There is also a growing industry of well-intentioned tech entrepreneurs inventing wearables to prevent sexual assault, thus treating it like just another sector of the market to be disrupted. In 2017, for instance, an MIT graduate invented a Bluetooth-enabled sticker that was designed to call five emergency contacts automatically if it was taken off by force, unless the wearer indicated that the disrobing was consensual. (The fact that the video for the sticker featured it being put on a bra made it all the more creepy.) Consent apps designed to be used by both parties before sexual encounters have also been criticized by sexual assault prevention for failing to recognize, as was the case with the Tulipan ad, that consent is an ongoing dialogue, and the boundaries for what is and isn’t OK in bed can and should be continuously discussed and renegotiated. “It’s not a contract between two individuals,” Reina Gattuso wrote for Feministing. “It’s a collective process of creating more egalitarian social norms which operates from our bedrooms to our classrooms to our movements.”
And this, ultimately, is the central problem with ad agencies treating consent as a commodity like any other on the marketplace, something that can be sold to consumers via slick, millennial-pink-hued marketing tactics: this can only be effective if both the buyer and the seller understand the product to begin with. And even in 2019, when it comes to consent, that is woefully not the case: studies have shown, time and again, that many people have a fundamental misunderstanding of what constitutes sexual misconduct and what does not.
According to one horrifying 2017 survey, only 64% of respondents said that “watching someone in a private act without their knowledge and permission” counted as a violation of sexual consent, and only 67% of men said they thought that “sexual intercourse where one of the partners is pressured to give their consent” counted as sexual assault. If nearly one-third of men don’t understand one of the most fundamental tenets of consensual sex — i.e., that both partners must provide it, willingly and without being under duress — then it’s going to take a lot more than a clever ad for a condom to course-correct here.
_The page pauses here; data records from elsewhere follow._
ETV2, PIGS, MIER1, NID2, TGFB1, SFN, MYOG, B4GALT4, LRRC37A3, H6PD, FBRS, MYADM, HES4, IVNS1ABP, SPON1, C1QC, SRRM4, SERINC2, SMAD7, BCL2L1, USP33, MYL12A, KDM1A, NRXN2, ABTB2,
NEU1, NIPAL3, ITLN1, KLF1, HK2, MAN1C1, SLC6A9, RPS24, ZBTB45, OSBP, EIF3A, HAS3, EEIG2, ZNF771, EEA1, PTPRT, PPP1R1B, UBIAD1, MATN1, MAML2, PAWR, NECAP2, UCP2, EXT2, TRIM69,
USP46, NTN3, DDX54, PAFAH1B2, COX6B2, HRK, HIPK1, LDHA, GADD45A, BCAN, EXOSC10, ATG4C, CC2D1B, TEDDM1, MRGPRG, ESPN, BTBD19, CIMAP1A, CHD1L, CD2BP2, HMGN2, STK40, PANK4, IMP3, BRD2,
TAGLN, PPARGC1B, NOP10, PTPRS, RASGRF1, PPM1N, SLC25A39, ADPRHL1, CPT1A, LOXL1, ACTN3, NCOA4, PIWIL3, TMEM86B, FOXL2, LTB4R2, PTTG1IP, ACOT7, HLX, MAP2K3, PTH2R, UBQLN4, HAPLN3, ZNF335, ARID1A,
SLC16A13, BDNF, CRIM1, TRIM65, BASP1, PPY, BOLA1, TSTD1, PEAR1, GALNT2, ZNF700, ARF6, CHRNB4, IGSF8, NPPB, AIDA, CDK3, GMEB1, PTPRA, DYNLL2, TBPL2, LPIN2, ZNF281, MEX3A, TMEM167B,
CNTFR, SPATA6, TMED2, ZSCAN20, DCTPP1, MARVELD1, ARHGEF1, SCGB1C1, AKIRIN1, CEP170, PANK1, DHDDS, ZYG11B
Organism: Homo sapiens
Source: miEAA, NPInter mature

microRNAs (13):
hsa-miR-1255a, hsa-miR-1255b-5p, hsa-miR-1287-5p, hsa-miR-1293, hsa-miR-139-3p, hsa-miR-193b-3p, hsa-miR-22-3p, hsa-miR-2861, hsa-miR-384, hsa-miR-4254, hsa-miR-4277, hsa-miR-542-3p, hsa-miR-582-3p

microRNA set: PRPF19
Stag1, Wnt2b, Brap, Col9a3, Txndc16, Mrpl27, Smok2b, Gpatch11, Wfdc15a, Trim12a, Wfikkn1, Or9g4b, Mfhas1, Fnbp1l, Cald1, Selenoo, Abcc9, Cemip, Slc66a1, Dcx, Rhoq, Speer4c1, Map4k3, Steap1, Sema3f,
Hmgn2, Tie1, Cyren, Tor4a, Greb1, Zmat4, Hars1, Ddx10, Zfp385b, Vmn1r25, Trpc1, Cfap61, Shd, Pex16, Cfap73, Septin7, Snrpg, Zfp1005, Dtx4, Alppl2, Zfp750, Cyp26c1, Rasl10b, Flrt3, Mmachc,
Yipf2, Pla2g4b, Iigp1c, Pdf, Or8h8, Ubb, Iglc1, Agr2, Cert1, Cplane1, Rpl36, Nek8, Nmt1, Drc2, Dhrs7, Ssbp2, Cpeb1, Sema3g, Tmeff1, Hspa4l, Relb, Srd5a3, Oosp3, Scn1a, 1700069L16Rik,
Ufl1, Pbp2, Or4a79, Il36a, Nxpe4, Triobp, Cep76, Clasrp, Prdm16, Rab33a, Gtf3c2, Wdr44, Cldn2, Trim2, Sec62, Morc2b, Agrp, Sema4g, Cdt1, Tcn2, Nxph4, Cdk20, Cnot2, Cfb, Xpo6,
Ppm1d
Organism: Sus scrofa
Source: Gene Ontology annotations
Aspect: cellular component
Evidence codes: IEA electronic annotation

Genes annotated directly (1):
- VEGFA (vascular endothelial growth factor A): part of, IEA

GO term: VEGF-A complex
A homodimeric, extracellular protein complex containing two VEGF-A monomers. Binds to and activates a receptor tyrosine kinase.
Identifier: GO:1990150
Synonyms: vascular endothelial growth factor A complex
Parent terms: is a growth factor complex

For its part, Tulipán seems happy with the brutal response to the ad, simply by virtue of the fact that it started a conversation in the first place. “At BBDO we are very happy with everything that was generated around this initiative,” Campinas said when asked about the harsh criticism of the ad, attributing the campaign’s shortcomings to the fact that “Tulipán is a local brand, which does not have big budgets.”
“The aim of this campaign is to raise awareness and promote the debate in society about consent when having sex,” he says. “The fact that all these new edges of the debate arise (for example, that consent can be revoked), feed the campaign and help putting the issue on the table.” But the real question is, why should there be any debate around sexual consent at all?